3. The rate $r$ determines how quickly the exponential function $e^{rt}$ grows. Increasing $r$ will increase the rate of growth of $e^{rt}$. This means that the values of $P$ will approach the carrying capacity $K$ more rapidly since, as seen in part (b), it is the growth of the $e^{rt}$ term that make the population approach $K$. If $r$ is decreased, then $e^{rt}$ grows more slowly and the values of $P$ approach $K$ more slowly.
4. The value $P(0)$ is the $y$-intercept of the graph of $P$. This value is about half way between $0$ and $1$ and since the units in population for the graph are $10$ million this means that there are about $5$ million bacteria at the beginning of the experiment. The carrying capacity $K$ appears to be close to $5$ which represents $50$ million bacteria.

If the actual formula for the function is given, then the $y$-intercept can be calculated exactly $$P(0) = \frac{5 e^{0}}{1 + 10e^{0}} = \frac{5}{11}.$$ Since one unit on the graph represents $10,000,000$ bacteria, there are a little under $5$ million bacteria when the population is first measured. The carrying capacity is $50,000,000$ as estimated above: since the $e^{-t}$ term, in the population formula, becomes less and less significant as $t$ grows the population approaches $\frac{5}{1}$ units or $50,000,000$.
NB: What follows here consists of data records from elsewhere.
# Exopolysaccharide biosynthesis - Staphylococcus schleiferi 2317-03
KEGG pathway sscz00543
Organism: Staphylococcus schleiferi 2317-03 (Prokaryotes > Bacteria > Bacilli > Staphylococcus)
Class: Metabolism > Glycan biosynthesis and metabolism

Extracellular polysaccharides or exopolysaccharides (EPS) are diverse macromolecules synthesized by microorganisms and secreted into the surrounding environment. Major parts of biofilms for bacterial communities are formed by exopolysaccharides, such as colonic acid, alginate, Psl polysaccharide, poly-N-acetyl-glucosamine and vibrio polysaccharide. Other examples of EPSs include amylovoran and stewartan in plant-pathogenic bacteria, as well as industrially used xanthan.

Genes:
* RN70_10285: UDP-phosphate N-acetylglucosaminyl 1-phosphate transferase [K02851; EC 2.7.8.33, 2.7.8.35]
* RN70_11320: serine acetyltransferase [K00640; EC 2.3.1.30]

5. When the value $r$ is doubled, looking at part (b), what this means is that the exponential term $P_0e^{2 rt}$ in the denominator becomes the dominant term more quickly, twice as quickly in fact. So we expect the population to grow more rapidly at the beginning before approaching the carrying capacity. This is shown in the graph below. Note that this graph is precise because the precise values of $K, P_0,$ and $r$ were used: not knowing this information the best one can do is draw a curve with the same initial population, the same carrying capacity, and which grows more rapidly initially.